With some conductors you can hear, see, and feel the contact - the tight connection - between podium and stage, which is as it should be. On other occasions, the two can feel separated by a yawning gap. Last night’s performance fell into the latter category. The unflappable BSO players made it honorably through the Stravinsky as well as Debussy’s “Prelude to the Afternoon of the Faun,’’ but for long stretches Tortelier seemed bafflingly in his own world.
In the Debussy, during the most languid moments of this work, when the music should be drifting weightlessly off the stage, he could be seen slicing the air with sharp vertical gestures. At times he conducted far ahead of the beat, but not consistently enough that a musician could plan entrances around that fact. In the Stravinsky, he seemed more concerned with showing every beat than drawing out the magical sounds of this dazzling score. A brass cue near the end was almost comically inscrutable, and for “Firebird’’ to draw only a few notches above polite applause is a tough verdict indeed.
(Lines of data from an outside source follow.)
AGPAT140: 1-tetradecanoyl-sn-glycerol 3-phosphate O-acyltransferase (n-C14:0) | 1-tetradecanoyl-sn-glycerol 3-phosphate + Myristoyl-ACP (n-C14:0ACP) -> acyl carrier protein + 1,2-ditetradecanoyl-sn-glycerol 3-phosphate | cytosol | 2.3.1.51 | G206_RS28240 or WP_000965730.1 | -
LPLIPAL1A140: Lysophospholipase L1 (2-acylglycerophosphotidate, n-C14:0) | 1-tetradecanoyl-sn-glycerol 3-phosphate + H2O -> Glycerol 3-phosphate + H+ + tetradecanoate (n-C14:0) | cytosol | 3.1.1.5 | G206_RS44805 or WP_000487685.1 | -
G3PAT141: glycerol-3-phosphate acyltransferase (C14:1) | Glycerol 3-phosphate + cis-tetradec-7-enoyl-[acyl-carrier protein] (n-C14:1) -> 1-tetradec-7-enoyl-sn-glycerol 3-phosphate + acyl carrier protein | cytosol | 2.3.1.15 | (G206_RS45895 or WP_001272784.1) or (G206_RS28410 and G206_RS32560) | -
AGPAT141: 1-tetradec-7-enoyl-sn-glycerol 3-phosphate O-acyltransferase (n-C14:1) | 1-tetradec-7-enoyl-sn-glycerol 3-phosphate + cis-tetradec-7-enoyl-[acyl-carrier protein] (n-C14:1) -> acyl carrier protein + 1,2-ditetradec-7-enoyl-sn-glycerol 3-phosphate | cytosol | 2.3.1.51 | WP_000965730.1 or G206_RS28240 | -
DASYN141: CDP-diacylglycerol synthetase (n-C14:1) | CTP + H+ + 1,2-ditetradec-7-enoyl-sn-glycerol 3-phosphate -> CDP-1,2-ditetradec-7-enoylglycerol + Diphosphate | cytosol | 2.7.7.41 | WP_000922422.1 or G206_RS45155 | -
CDAPPA141: CDP-Diacylglycerol pyrophostatase (n-C14:1) | CDP-1,2-ditetradec-7-enoylglycerol + H2O -> CMP + 2 H+ + 1,2-ditetradec-7-enoyl-sn-glycerol 3-phosphate | cytosol | 3.6.1.26 | WP_000750762.1 or G206_RS41845 | -
PGSA141: Phosphatidylglycerol synthase (n-C14:1) | CDP-1,2-ditetradec-7-enoylglycerol + Glycerol 3-phosphate -> CMP + H+ + Phosphatidylglycerophosphate (ditetradec-7-enoyl, n-C14:1) | cytosol | 2.7.8.5 | G206_RS27325 or WP_001160192.1 | -
PGPP141: phosphatidylglycerol phosphate phosphatase (n-C14:1) | H2O + Phosphatidylglycerophosphate (ditetradec-7-enoyl, n-C14:1) -> Phosphatidylglycerol (ditetradec-7-enoyl, n-C14:1) + phosphate | cytosol | 3.1.3.27 | (WP_000154063.1 or G206_RS36470) or (WP_000948651.1 or G206_RS26155) | -
PSSA141: Phosphatidylserine syntase (n-C14:1) | CDP-1,2-ditetradec-7-enoylglycerol + L-serine -> CMP + H+ + phosphatidylserine (ditetradec-7-enoyl, n-C14:1) | cytosol | 2.7.8.8 | G206_RS36800 | -
PSD141: Phosphatidylserine decarboxylase (n-C14:1) | H+ + phosphatidylserine (ditetradec-7-enoyl, n-C14:1) -> CO2 + phosphatidylethanolamine (ditetradec-7-enoyl, n-C14:1) | cytosol | 4.1.1.65 | G206_RS43900 | -
LPLIPAL1A141: Lysophospholipase L1 (2-acylglycerophosphotidate, n-C14:1) | 1-tetradec-7-enoyl-sn-glycerol 3-phosphate + H2O -> Glycerol 3-phosphate + H+ + tetradecenoate (n-C14:1) | cytosol | 3.1.1.5 | G206_RS44805 or WP_000487685.1 | -
G3PAT160: glycerol-3-phosphate acyltransferase (C16:0) | Glycerol 3-phosphate + Palmitoyl-ACP (n-C16:0ACP) -> 1-hexadecanoyl-sn-glycerol 3-phosphate + acyl carrier protein | cytosol | 2.3.1.15 | (G206_RS45895 or WP_001272784.1) or (G206_RS28410 and G206_RS32560) | -
ACOAAGPAT160: palmitoyl-1-acylglycerol-3-phosphate O-acyltransferase | 1-hexadecanoyl-sn-glycerol 3-phosphate + Palmitoyl-CoA (n-C16:0CoA) -> CoA + 1,2-dihexadecanoyl-sn-glycerol 3-phosphate | cytosol | 2.3.1.51 | WP_000965730.1 or G206_RS28240 | -
DASYN160: CDP-diacylglycerol synthetase (n-C16:0) | CTP + H+ + 1,2-dihexadecanoyl-sn-glycerol 3-phosphate -> CDP-1,2-dihexadecanoylglycerol + Diphosphate | cytosol | 2.7.7.41 | WP_000922422.1 or G206_RS45155 | -
CDAPPA160: CDP-Diacylglycerol pyrophostatase (n-C16:0) | CDP-1,2-dihexadecanoylglycerol + H2O -> CMP + 2 H+ + 1,2-dihexadecanoyl-sn-glycerol 3-phosphate | cytosol | 3.6.1.26 | WP_000750762.1 or G206_RS41845 | -
PGSA160: Phosphatidylglycerol synthase (n-C16:0) | CDP-1,2-dihexadecanoylglycerol + Glycerol 3-phosphate -> CMP + H+ + Phosphatidylglycerophosphate (dihexadecanoyl, n-C16:0) | cytosol | 2.7.8.5 | WP_001160192.1 or G206_RS27325 | -
PGPP160: phosphatidylglycerol phosphate phosphatase (n-C16:0) | H2O + Phosphatidylglycerophosphate (dihexadecanoyl, n-C16:0) -> Phosphatidylglycerol (dihexadecanoyl, n-C16:0) + phosphate | cytosol | 3.1.3.27 | (WP_000154063.1 or G206_RS36470) or (G206_RS26155 or WP_000948651.1) | -
PSSA160: Phosphatidylserine syntase (n-C16:0) | CDP-1,2-dihexadecanoylglycerol + L-serine -> CMP + H+ + phosphatidylserine (dihexadecanoyl, n-C16:0) | cytosol | 2.7.8.8 | G206_RS36800 | -
PSD160: Phosphatidylserine decarboxylase (n-C16:0) | H+ + phosphatidylserine (dihexadecanoyl, n-C16:0) -> CO2 + phosphatidylethanolamine (dihexadecanoyl, n-C16:0) | cytosol | 4.1.1.65 | G206_RS43900 | -
AGPAT160: 1-hexadecanoyl-sn-glycerol 3-phosphate O-acyltransferase (n-C16:0) | 1-hexadecanoyl-sn-glycerol 3-phosphate + Palmitoyl-ACP (n-C16:0ACP) -> acyl carrier protein + 1,2-dihexadecanoyl-sn-glycerol 3-phosphate | cytosol | 2.3.1.51 | G206_RS28240 or WP_000965730.1 | -
LPLIPAL1A160: Lysophospholipase L1 (2-acylglycerophosphotidate, n-C16:0) | 1-hexadecanoyl-sn-glycerol 3-phosphate + H2O -> Glycerol 3-phosphate + H+ + Hexadecanoate (n-C16:0) | cytosol | 3.1.1.5 | WP_000487685.1 or G206_RS44805 | -
G3PAT161: glycerol-3-phosphate acyltransferase (C16:1) | Glycerol 3-phosphate + cis-hexadec-9-enoyl-[acyl-carrier protein] (n-C16:1) -> 1-hexadec-9-enoyl-sn-glycerol 3-phosphate + acyl carrier protein | cytosol | 2.3.1.15 | (G206_RS45895 or WP_001272784.1) or (G206_RS32560 and G206_RS28410) | -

Violinist Joshua Bell redeemed the second half with a performance of the Brahms Violin Concerto. The most intriguing aspect of his account was Bell’s first-movement cadenza, which he wrote himself. It’s in the virtuoso tradition of Fritz Kreisler rather than the shock-and-rupture school of, say, Alfred Schnittke. But Bell dispatched its cascading runs with a preternatural smoothness and that extra bit of musical command that comes with self-authorship. More soloists should follow his lead.